[TASK TO COMPLETE]
From the entries below, return only the lines starting at the one that contains "11. (3R)-3-Hydroxyoctanoyl-[acyl-carrier protein]" and ending at the one that contains "13. Octanoyl-[acp] +", exactly as they stand.

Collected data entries
Start of Block

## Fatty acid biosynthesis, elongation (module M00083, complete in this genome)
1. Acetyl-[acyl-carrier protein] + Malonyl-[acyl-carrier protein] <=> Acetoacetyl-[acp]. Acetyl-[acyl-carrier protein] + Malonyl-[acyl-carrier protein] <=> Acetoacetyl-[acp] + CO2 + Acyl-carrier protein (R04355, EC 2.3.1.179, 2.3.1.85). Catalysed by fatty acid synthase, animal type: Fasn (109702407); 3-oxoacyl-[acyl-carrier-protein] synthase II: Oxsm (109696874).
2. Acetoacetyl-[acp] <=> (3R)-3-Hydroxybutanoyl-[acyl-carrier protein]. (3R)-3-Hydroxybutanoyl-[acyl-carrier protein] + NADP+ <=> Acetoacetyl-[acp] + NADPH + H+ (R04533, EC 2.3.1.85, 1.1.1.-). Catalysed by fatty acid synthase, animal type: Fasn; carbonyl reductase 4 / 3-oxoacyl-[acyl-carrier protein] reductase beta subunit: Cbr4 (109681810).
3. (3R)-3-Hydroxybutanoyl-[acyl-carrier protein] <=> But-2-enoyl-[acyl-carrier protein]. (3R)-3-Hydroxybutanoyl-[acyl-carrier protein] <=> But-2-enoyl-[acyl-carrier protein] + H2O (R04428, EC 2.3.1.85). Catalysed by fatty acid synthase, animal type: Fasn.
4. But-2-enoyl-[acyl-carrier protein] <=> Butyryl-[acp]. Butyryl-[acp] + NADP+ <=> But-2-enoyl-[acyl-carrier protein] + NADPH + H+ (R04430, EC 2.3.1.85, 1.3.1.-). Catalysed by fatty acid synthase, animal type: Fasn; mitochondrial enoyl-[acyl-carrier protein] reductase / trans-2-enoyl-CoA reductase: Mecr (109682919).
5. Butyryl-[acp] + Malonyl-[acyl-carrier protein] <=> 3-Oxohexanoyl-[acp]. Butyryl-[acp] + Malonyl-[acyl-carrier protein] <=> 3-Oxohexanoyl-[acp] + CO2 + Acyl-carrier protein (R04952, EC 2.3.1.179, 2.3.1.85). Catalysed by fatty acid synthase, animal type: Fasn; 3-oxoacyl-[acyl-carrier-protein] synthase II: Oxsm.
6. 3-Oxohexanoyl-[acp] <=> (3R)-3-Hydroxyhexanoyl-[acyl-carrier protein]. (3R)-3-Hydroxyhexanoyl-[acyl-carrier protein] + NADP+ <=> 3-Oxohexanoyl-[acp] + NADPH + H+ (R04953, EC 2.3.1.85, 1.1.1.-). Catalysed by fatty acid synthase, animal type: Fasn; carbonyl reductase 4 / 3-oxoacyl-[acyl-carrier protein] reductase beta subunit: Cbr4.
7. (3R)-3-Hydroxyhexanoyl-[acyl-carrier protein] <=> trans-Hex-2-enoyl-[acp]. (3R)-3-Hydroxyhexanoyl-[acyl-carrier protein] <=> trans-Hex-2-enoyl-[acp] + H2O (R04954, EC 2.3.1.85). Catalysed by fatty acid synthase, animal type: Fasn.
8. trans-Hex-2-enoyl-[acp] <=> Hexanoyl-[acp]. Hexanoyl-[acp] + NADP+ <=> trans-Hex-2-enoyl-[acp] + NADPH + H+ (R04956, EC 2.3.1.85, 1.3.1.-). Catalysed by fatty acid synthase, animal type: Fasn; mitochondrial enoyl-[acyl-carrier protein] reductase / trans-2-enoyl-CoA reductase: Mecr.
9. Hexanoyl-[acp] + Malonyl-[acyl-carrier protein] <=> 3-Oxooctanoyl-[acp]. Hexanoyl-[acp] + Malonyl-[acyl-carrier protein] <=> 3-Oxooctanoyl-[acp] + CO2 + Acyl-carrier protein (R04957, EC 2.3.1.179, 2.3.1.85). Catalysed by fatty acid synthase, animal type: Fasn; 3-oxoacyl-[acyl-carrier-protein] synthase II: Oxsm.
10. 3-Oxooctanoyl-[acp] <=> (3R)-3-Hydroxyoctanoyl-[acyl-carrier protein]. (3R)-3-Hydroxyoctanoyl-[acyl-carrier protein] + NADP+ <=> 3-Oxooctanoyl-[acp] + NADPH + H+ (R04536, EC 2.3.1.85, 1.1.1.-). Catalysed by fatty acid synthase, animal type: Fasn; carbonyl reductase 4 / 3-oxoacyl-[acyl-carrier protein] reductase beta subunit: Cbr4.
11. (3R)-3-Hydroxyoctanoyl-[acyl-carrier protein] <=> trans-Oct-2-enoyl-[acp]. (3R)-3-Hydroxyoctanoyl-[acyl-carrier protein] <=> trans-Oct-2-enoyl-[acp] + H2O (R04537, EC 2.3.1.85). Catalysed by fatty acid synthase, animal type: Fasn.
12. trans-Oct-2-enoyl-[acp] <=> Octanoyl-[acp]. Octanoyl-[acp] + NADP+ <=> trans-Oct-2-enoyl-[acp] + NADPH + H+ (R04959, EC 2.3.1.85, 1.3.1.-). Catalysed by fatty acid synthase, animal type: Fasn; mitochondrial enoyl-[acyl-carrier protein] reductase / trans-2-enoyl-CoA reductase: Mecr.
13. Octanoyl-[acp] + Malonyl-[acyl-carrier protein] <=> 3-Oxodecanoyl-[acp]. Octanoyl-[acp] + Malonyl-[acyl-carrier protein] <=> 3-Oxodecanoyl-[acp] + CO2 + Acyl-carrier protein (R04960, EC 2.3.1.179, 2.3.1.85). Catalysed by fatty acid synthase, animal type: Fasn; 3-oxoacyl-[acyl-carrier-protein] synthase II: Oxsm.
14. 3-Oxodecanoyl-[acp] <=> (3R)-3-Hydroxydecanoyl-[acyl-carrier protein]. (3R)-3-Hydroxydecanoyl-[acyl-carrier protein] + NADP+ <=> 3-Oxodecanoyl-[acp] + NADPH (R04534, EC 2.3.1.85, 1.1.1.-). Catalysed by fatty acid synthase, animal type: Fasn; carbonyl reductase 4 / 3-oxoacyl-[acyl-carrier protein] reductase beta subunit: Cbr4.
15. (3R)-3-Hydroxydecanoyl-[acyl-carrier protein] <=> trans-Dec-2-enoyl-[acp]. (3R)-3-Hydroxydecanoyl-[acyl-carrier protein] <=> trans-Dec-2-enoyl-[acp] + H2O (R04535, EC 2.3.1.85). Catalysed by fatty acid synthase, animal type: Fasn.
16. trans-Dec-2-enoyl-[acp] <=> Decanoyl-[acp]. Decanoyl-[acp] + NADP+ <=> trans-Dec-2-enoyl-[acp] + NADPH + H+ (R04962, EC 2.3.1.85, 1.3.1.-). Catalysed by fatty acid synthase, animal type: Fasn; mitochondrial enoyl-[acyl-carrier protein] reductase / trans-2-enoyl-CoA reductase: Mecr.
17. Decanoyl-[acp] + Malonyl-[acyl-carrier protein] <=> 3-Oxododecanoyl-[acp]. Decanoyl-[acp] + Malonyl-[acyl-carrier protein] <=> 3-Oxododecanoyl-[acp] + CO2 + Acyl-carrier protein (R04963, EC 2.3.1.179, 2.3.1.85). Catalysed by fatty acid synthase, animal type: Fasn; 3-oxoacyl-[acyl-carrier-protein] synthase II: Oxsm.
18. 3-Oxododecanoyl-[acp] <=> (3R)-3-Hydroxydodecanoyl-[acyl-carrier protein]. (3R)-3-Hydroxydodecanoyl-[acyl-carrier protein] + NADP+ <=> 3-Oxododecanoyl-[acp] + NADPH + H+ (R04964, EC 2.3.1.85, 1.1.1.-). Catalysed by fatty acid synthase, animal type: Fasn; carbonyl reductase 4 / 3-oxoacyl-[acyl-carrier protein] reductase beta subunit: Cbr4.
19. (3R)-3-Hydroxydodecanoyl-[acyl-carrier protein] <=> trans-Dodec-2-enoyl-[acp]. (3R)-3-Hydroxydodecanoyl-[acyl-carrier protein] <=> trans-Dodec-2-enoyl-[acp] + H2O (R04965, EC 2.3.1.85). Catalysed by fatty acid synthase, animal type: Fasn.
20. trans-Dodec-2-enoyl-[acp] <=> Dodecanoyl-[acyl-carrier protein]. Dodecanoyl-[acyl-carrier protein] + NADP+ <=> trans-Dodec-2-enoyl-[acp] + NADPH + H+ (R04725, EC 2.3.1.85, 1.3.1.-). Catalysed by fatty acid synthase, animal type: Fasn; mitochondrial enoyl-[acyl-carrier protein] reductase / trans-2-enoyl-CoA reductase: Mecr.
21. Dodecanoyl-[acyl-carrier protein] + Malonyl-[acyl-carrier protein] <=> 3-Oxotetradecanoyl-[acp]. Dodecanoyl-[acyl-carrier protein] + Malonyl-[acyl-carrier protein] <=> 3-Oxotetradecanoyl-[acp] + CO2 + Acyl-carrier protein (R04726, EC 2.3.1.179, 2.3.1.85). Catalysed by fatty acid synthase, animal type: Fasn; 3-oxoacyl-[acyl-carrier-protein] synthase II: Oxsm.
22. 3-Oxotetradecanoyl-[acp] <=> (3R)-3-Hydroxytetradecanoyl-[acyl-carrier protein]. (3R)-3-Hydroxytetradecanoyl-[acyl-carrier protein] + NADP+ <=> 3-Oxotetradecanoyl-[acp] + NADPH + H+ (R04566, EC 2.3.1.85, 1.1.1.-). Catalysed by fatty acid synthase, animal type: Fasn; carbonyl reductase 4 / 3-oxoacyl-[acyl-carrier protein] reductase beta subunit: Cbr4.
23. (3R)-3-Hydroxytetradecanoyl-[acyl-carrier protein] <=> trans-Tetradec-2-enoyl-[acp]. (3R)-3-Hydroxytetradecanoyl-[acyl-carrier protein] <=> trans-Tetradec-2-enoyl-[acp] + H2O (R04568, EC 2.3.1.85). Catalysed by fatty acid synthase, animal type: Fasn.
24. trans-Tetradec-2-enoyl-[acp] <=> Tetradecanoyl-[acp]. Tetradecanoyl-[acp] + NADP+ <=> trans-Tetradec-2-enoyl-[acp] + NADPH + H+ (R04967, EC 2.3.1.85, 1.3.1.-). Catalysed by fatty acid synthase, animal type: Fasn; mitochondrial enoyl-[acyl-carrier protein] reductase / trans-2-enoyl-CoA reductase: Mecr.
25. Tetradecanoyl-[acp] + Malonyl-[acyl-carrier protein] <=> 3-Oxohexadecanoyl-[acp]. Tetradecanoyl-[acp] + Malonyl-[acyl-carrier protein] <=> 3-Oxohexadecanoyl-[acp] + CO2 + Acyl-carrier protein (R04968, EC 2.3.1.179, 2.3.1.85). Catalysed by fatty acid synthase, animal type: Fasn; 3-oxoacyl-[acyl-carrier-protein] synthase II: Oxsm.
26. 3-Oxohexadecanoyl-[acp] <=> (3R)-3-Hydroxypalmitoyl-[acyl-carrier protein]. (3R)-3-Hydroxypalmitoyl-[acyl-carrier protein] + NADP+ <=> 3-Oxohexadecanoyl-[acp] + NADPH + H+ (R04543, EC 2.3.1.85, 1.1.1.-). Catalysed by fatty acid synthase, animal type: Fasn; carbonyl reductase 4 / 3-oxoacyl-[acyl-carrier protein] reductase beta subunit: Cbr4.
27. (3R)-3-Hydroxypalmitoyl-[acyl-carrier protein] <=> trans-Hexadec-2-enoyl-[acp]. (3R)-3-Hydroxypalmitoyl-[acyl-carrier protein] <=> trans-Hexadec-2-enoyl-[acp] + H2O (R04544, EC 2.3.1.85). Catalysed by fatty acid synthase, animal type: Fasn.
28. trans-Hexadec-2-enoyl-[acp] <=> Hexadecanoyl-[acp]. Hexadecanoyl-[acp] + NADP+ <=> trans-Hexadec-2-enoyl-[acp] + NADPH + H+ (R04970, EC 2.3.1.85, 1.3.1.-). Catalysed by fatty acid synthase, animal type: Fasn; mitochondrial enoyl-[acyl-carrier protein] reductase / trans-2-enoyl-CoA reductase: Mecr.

End of Block

[RESULT]
11. (3R)-3-Hydroxyoctanoyl-[acyl-carrier protein] <=> trans-Oct-2-enoyl-[acp]. (3R)-3-Hydroxyoctanoyl-[acyl-carrier protein] <=> trans-Oct-2-enoyl-[acp] + H2O (R04537, EC 2.3.1.85). Catalysed by fatty acid synthase, animal type: Fasn.
12. trans-Oct-2-enoyl-[acp] <=> Octanoyl-[acp]. Octanoyl-[acp] + NADP+ <=> trans-Oct-2-enoyl-[acp] + NADPH + H+ (R04959, EC 2.3.1.85, 1.3.1.-). Catalysed by fatty acid synthase, animal type: Fasn; mitochondrial enoyl-[acyl-carrier protein] reductase / trans-2-enoyl-CoA reductase: Mecr.
13. Octanoyl-[acp] + Malonyl-[acyl-carrier protein] <=> 3-Oxodecanoyl-[acp]. Octanoyl-[acp] + Malonyl-[acyl-carrier protein] <=> 3-Oxodecanoyl-[acp] + CO2 + Acyl-carrier protein (R04960, EC 2.3.1.179, 2.3.1.85). Catalysed by fatty acid synthase, animal type: Fasn; 3-oxoacyl-[acyl-carrier-protein] synthase II: Oxsm.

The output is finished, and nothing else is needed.